Task input Start Marker

MNXR99665: D-fructose transport via sodium cotransport

Reaction: beta-D-fructose (MNXM1364098) [side 1] + Na(+) (MNXM27) [side 1] = beta-D-fructose (MNXM1364098) [side 2] + Na(+) (MNXM27) [side 2]
Mass and charge balanced. Transport between compartments.
Compounds:
- beta-D-fructose (MNXM1364098; chebi:28645), C6H12O6, charge 0, SMILES OC[C@H]1O[C@](O)(CO)[C@@H](O)[C@@H]1O
- Na(+) (MNXM27; chebi:29101), Na, charge 1, SMILES [Na+]

The same reaction in each source database:
- BiGG FRUt4 (D-fructose transport via sodium cotransport): D-Fructose [cytosol] + Sodium [cytosol] = D-Fructose [extracellular] + Sodium [extracellular]
- VMH FRUt4: Sodium [extracellular] + D-Fructose [extracellular] => Sodium [cytosol] + D-Fructose [cytosol]
Organism: Homo sapiens
Source: CollecTRI2
Regulator class: candidate transcription cofactor
Content: signed links from curated resources and from text mining of abstracts (ExTRI2); counts in brackets are statements of an increase or a decrease

Activated targets (11):
- AURKA (aurora kinase A): ExTRI2; PMID 20404087
- CCNA2 (cyclin A2): ExTRI2 (2 up, 0 down); PMID 17563750, 24475316
- CCNB1 (cyclin B1): ExTRI2; PMID 19252525
- CCSAP (centriole, cilia and spindle associated protein): ExTRI2 (2 up, 0 down); PMID 31420851
- CDC6 (cell division cycle 6): ExTRI2 (2 up, 0 down); PMID 20101237
- CDK1 (cyclin dependent kinase 1): ExTRI2; PMID 17563750, 17098733
- KIF20A (kinesin family member 20A): ExTRI2; PMID 20404087
- MORF4 (mortality factor 4 (pseudogene)): ExTRI2 (2 up, 0 down); PMID 25535275, 20118252
- MYBL2 (MYB proto-oncogene like 2): ExTRI2 (2 up, 0 down); PMID 17098733, 20101237
- PLK1 (polo like kinase 1): ExTRI2; PMID 20404087
- SRC (SRC proto-oncogene, non-receptor tyrosine kinase): ExTRI2 (2 up, 0 down); PMID 25535275, 20118252

Repressed targets (3):
- BUB1B (BUB1 mitotic checkpoint serine/threonine kinase B): ExTRI2 (1 up, 1 down); PMID 20101237
- CDKN1A (cyclin dependent kinase inhibitor 1A): ExTRI2 (0 up, 2 down); PMID 21860417, 21480327
- CDKN2A (cyclin dependent kinase inhibitor 2A): ExTRI2 (0 up, 5 down); PMID 20101237, 21860417

Regulator: LIN9 (lin-9 DREAM MuvB core complex component)
MNXR188867: reaction in the MetaNetX namespace

Reaction: CMP (MNXM1103302) + a ganglioside GM1b (d18:1(4E)) (MNXM1104486) = CMP-N-acetyl-beta-neuraminate (MNXM1103953) + a ganglioside GA1 (d18:1(4E)) (MNXM1104127)
Not balanced or not checked.
Compounds:
- CMP (MNXM1103302; chebi:60377), C9H12N3O8P, charge -2, SMILES NC1=NC(=O)N([C@@H]2O[C@H](COP(=O)([O-])[O-])[C@@H](O)[C@H]2O)C=C1
- a ganglioside GM1b (d18:1(4E)) (MNXM1104486; chebi:78568), C56H95N3O31*, charge -1, SMILES [*]C(=O)N[C@@H](CO[C@@H]1O[C@H](CO)[C@@H](O[C@@H]2O[C@H](CO)[C@H](O[C@@H]3O[C@H](CO)[C@H](O)[C@H](O[C@@H]4O[C@H](CO)[C@H](O)[C@H](O[C@]5(C(=O)[O-])C[C@H](O)[C@@H](NC(C)=O)[C@H]([C@H](O)[C@H](O)CO)O5)[C@H]4O)[C@H]3NC(C)=O)[C@H](O)[C@H]2O)[C@H](O)[C@H]1O)[C@H](O)/C=C/CCCCCCCCCCCCC
- CMP-N-acetyl-beta-neuraminate (MNXM1103953; chebi:57812), C20H29N4O16P, charge -2, SMILES CC(=O)N[C@H]1[C@H]([C@H](O)[C@H](O)CO)O[C@](OP(=O)([O-])OC[C@H]2O[C@@H](N3C=CC(N)=NC3=O)[C@H](O)[C@@H]2O)(C(=O)[O-])C[C@@H]1O
- a ganglioside GA1 (d18:1(4E)) (MNXM1104127; chebi:27938), C45H79N2O23*, charge 0, SMILES [*]C(=O)N[C@@H](CO[C@@H]1O[C@H](CO)[C@@H](O[C@@H]2O[C@H](CO)[C@H](O[C@@H]3O[C@H](CO)[C@H](O)[C@H](O[C@@H]4O[C@H](CO)[C@H](O)[C@H](O)[C@H]4O)[C@H]3NC(C)=O)[C@H](O)[C@H]2O)[C@H](O)[C@H]1O)[C@H](O)/C=C/CCCCCCCCCCCCC

The same reaction in each source database:
- Rhea 47560: a ganglioside GA1 (d18:1(4E)) + CMP-N-acetyl-beta-neuraminate = a ganglioside GM1b (d18:1(4E)) + CMP + H(+)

Task input End Marker

Task item.
Restate, word for word, the final stretch of the entries above: the line containing "- CMP-N-acetyl-beta-neuraminate (MNXM1103953;" and every line after it, up to and including the last.

Answer box.
- CMP-N-acetyl-beta-neuraminate (MNXM1103953; chebi:57812), C20H29N4O16P, charge -2, SMILES CC(=O)N[C@H]1[C@H]([C@H](O)[C@H](O)CO)O[C@](OP(=O)([O-])OC[C@H]2O[C@@H](N3C=CC(N)=NC3=O)[C@H](O)[C@@H]2O)(C(=O)[O-])C[C@@H]1O
- a ganglioside GA1 (d18:1(4E)) (MNXM1104127; chebi:27938), C45H79N2O23*, charge 0, SMILES [*]C(=O)N[C@@H](CO[C@@H]1O[C@H](CO)[C@@H](O[C@@H]2O[C@H](CO)[C@H](O[C@@H]3O[C@H](CO)[C@H](O)[C@H](O[C@@H]4O[C@H](CO)[C@H](O)[C@H](O)[C@H]4O)[C@H]3NC(C)=O)[C@H](O)[C@H]2O)[C@H](O)[C@H]1O)[C@H](O)/C=C/CCCCCCCCCCCCC

The same reaction in each source database:
- Rhea 47560: a ganglioside GA1 (d18:1(4E)) + CMP-N-acetyl-beta-neuraminate = a ganglioside GM1b (d18:1(4E)) + CMP + H(+)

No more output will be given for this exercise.